### [The problem]
Write out each line of the entries exactly, starting at the first and finishing with the line that contains "Caption: A total".
Start of Data in this exercise
Paper: PMC8638147
Gene lists read by software from the paper's tables and supplementary files (Rummagene). Names were converted to human gene symbols, whatever the organism studied; row order is not kept.

Column: 13046_2021_2179_MOESM7_ESM.xls-Sheet1-Unnamed_1
Caption: resulted in the maximal influence on the expression of 1697 genes. The expression of 12**4**  Additional file 7: Supplementary Table S4. The target genes were co-targeted by both BUB1 and STAT3
Genes (11): BUB1 CHAF1A CKAP2L E2F3 GAPDH KIF18B LHX1 NFATC2 POLQ POU5F1 SPC25

Column: 13046_2021_2179_MOESM6_ESM.xls-Sheet1-Unnamed_2
Caption: A total of 56**3**  Additional file 6: Table S3. A summary of differentially expressed gene lists in 5637 cell transfected with si control and si BUB1
Genes (408): AASS ACACA ACE ACSS2 ACTL6A ACVR1C ACVR2B ADAM10 ADAMTS9 ADAP1 AHCYL2 AIMP2 AK7 ALCAM ALG14 AMBRA1 ANK1 ANKMY2 ANLN ANXA1 AOC3 AP2B1 APPBP2 ARGLU1 ARHGEF18 ARL15 ARMC10 ASNS ASPH B4GALNT1 BAG2 BARD1 BCAS3 BEST1 BHLHE40 BMAL2 BRSK2 C18orf54 CABP1 CALD1 CAPN2 CAPN8 CAPRIN1 CARD6 CBX4 CCDC68 CD109 CD200 CDCA7 CENPF CEP152 CFDP1 CHAF1A CHCHD6 CHD2 CHODL CHST6 CIITA CKAP2L CLDN1 CLIC5 CLNS1A CLU CMKLR2 COL13A1 COPG2 COPS2 CORIN COX18 CPEB2 CPNE1 CPPED1 CPS1 CREB5 CSAD CSNK2A2 CTNNA1 CTNNBL1 CTSS CUX1 CYP2J2 CYP39A1 DAP DCAF16 DCP1B DCTN4 DDX60L DENND11 DENND1A DENND2B DHRS2 DIAPH1 DIAPH3 DLGAP4 DSN1 DYM E2F3 ECT2 EEF1G EEFSEC EIF1 EIF2AK1 EIF2B3 EIF5B EMILIN2 EML6 EMP2 EPB41L3 EPHA1 EPHB2 EPN2 ETFDH ETV1 ETV5 EVI5 EXO1 EXOC4 FA2H FAR1 FBXL14 FBXL4 FBXO41 FBXW8 FGGY FJX1 FLVCR1 FOSB FOXP1 FSTL4 FTO FUT8 GALNT1 GBP2 GCH1 GCLC GFM2 GJA5 GLCCI1 GLDN GLS GPHN GPI GPR160 GRAMD1C GRIN2B GTF2F2 GTF2H1 HAS2 HDLBP HES1 HEY2 HGSNAT HHIPL1 HLF HM13 HMGCR HPS3 HS6ST3 HSD17B12 HSPA4L HSPB3 IFITM1 IFT122 IGBP1 IL15 IL1B IL21R IL4R IL6 INO80C IQCK IREB2 ITGA2 ITGA3 ITPR2 ITPRID2 JAK1 KCMF1 KCNH5 KCNK9 KCTD15 KDM4B KDM5B KHDRBS1 KIAA1217 KIF15 KIF18A KIF18B KLF2 KLF4 KLHL25 KLHL31 KLK5 KRT10 LGI2 LHPP LHX1 LIMCH1 LIPG LMO7 LNX2 LRATD2 LRP1 LRP8 LSAMP LY75 LYRM4 MAF MAML3 MAN1C1 MAP2 MAP2K5 MAPRE1 MAST4 MBOAT2 MDFIC MED6 MEIS2 MGAT4A MGAT5 MICAL2 MINK1 MMP15 MNS1 MRM1 MRPL3 MSI2 MSX1 MYEOV MYH15 MYO9B NACC2 NAPA NBPF1 NCAPG NCAPG2 NEK10 NFATC2 NFIA NKX2-3 NLRC5 NMNAT3 NOG NPR2 NR2F1 NR4A2 NRXN3 NT5E NVL OAS2 OCLN OLA1 OPA3 OXSM PANK3 PASK PCBD2 PCCA PDE4B PDIA4 PDZD2 PFKFB2 PGBD5 PHF14 PIGN PKHD1 PKP1 PLA2G4A PLA2R1 PLAT PLEKHF2 PLIN4 PLOD2 PMS2 PNPLA3 POGLUT3 POLA2 POLE POLQ PPFIBP1 PPM1D PPM1F PRKAA2 PRKAR2B PRKG1 PTK2B PTN PTPDC1 PTPN2 PTPRG PTPRR QTGAL RAB11FIP2 RAB3IP RAB4A RACGAP1 RAD51AP1 RAD54B RASGRP3 RASSF5 RASSF6 RASSF8 RBAK RBM39 RCAN2 REEP3 RFC3 RFX2 RGS3 RHOB RIN2 RND1 RNF185 RSPH3 RTKN2 SCARA5 SEMA3C SEMA5A SEMA5B SEMG1 SERPINB7 SERPINE2 SH3RF1 SHC3 SHMT1 SIAH1 SIRT1 SLC22A15 SLC25A18 SLC26A9 SLC29A3 SLC35B1 SLCO1B3 SLCO3A1 SLU7 SMPD3 SND1 SNED1 SNX24 SPAST SPATA17 SPC25 SPEF2 SPEG SPTB ST6GALNAC5 ST8SIA1 STAMBPL1 STK10 STK32A STRBP SULT1A1 TAF1A TATDN1 TBPL1 TESK1 TFRC TIAM1 TIMM9 TLE4 TLK1 TLR6 TM4SF1 TMC5 TMEM120B TMEM132B TMEM135 TMEM170B TMEM41B TMEM51 TNFRSF9 TNNT2 TOX2 TP53BP2 TP63 TRA2B TRAF3IP2 TTC22 TTC27 TULP3 TXNRD1 UBP1 UGT1A6 USP42 UVRAG VPS26A WDR25 WDR70 WNK4 XAF1 XRCC1 ZCCHC7 ZFAND2A ZNF2 ZNF267 ZNF274 ZNF277 ZNF302 ZNF385D ZNF488 ZNF618 ZNF652 ZNF664 ZNF703 ZNF780A ZNF783 ZRANB3 ZWINT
End of Data in this exercise
### [Your solution]
Paper: PMC8638147
Gene lists read by software from the paper's tables and supplementary files (Rummagene). Names were converted to human gene symbols, whatever the organism studied; row order is not kept.

Column: 13046_2021_2179_MOESM7_ESM.xls-Sheet1-Unnamed_1
Caption: resulted in the maximal influence on the expression of 1697 genes. The expression of 12**4**  Additional file 7: Supplementary Table S4. The target genes were co-targeted by both BUB1 and STAT3
Genes (11): BUB1 CHAF1A CKAP2L E2F3 GAPDH KIF18B LHX1 NFATC2 POLQ POU5F1 SPC25

Column: 13046_2021_2179_MOESM6_ESM.xls-Sheet1-Unnamed_2
Caption: A total of 56**3**  Additional file 6: Table S3. A summary of differentially expressed gene lists in 5637 cell transfected with si control and si BUB1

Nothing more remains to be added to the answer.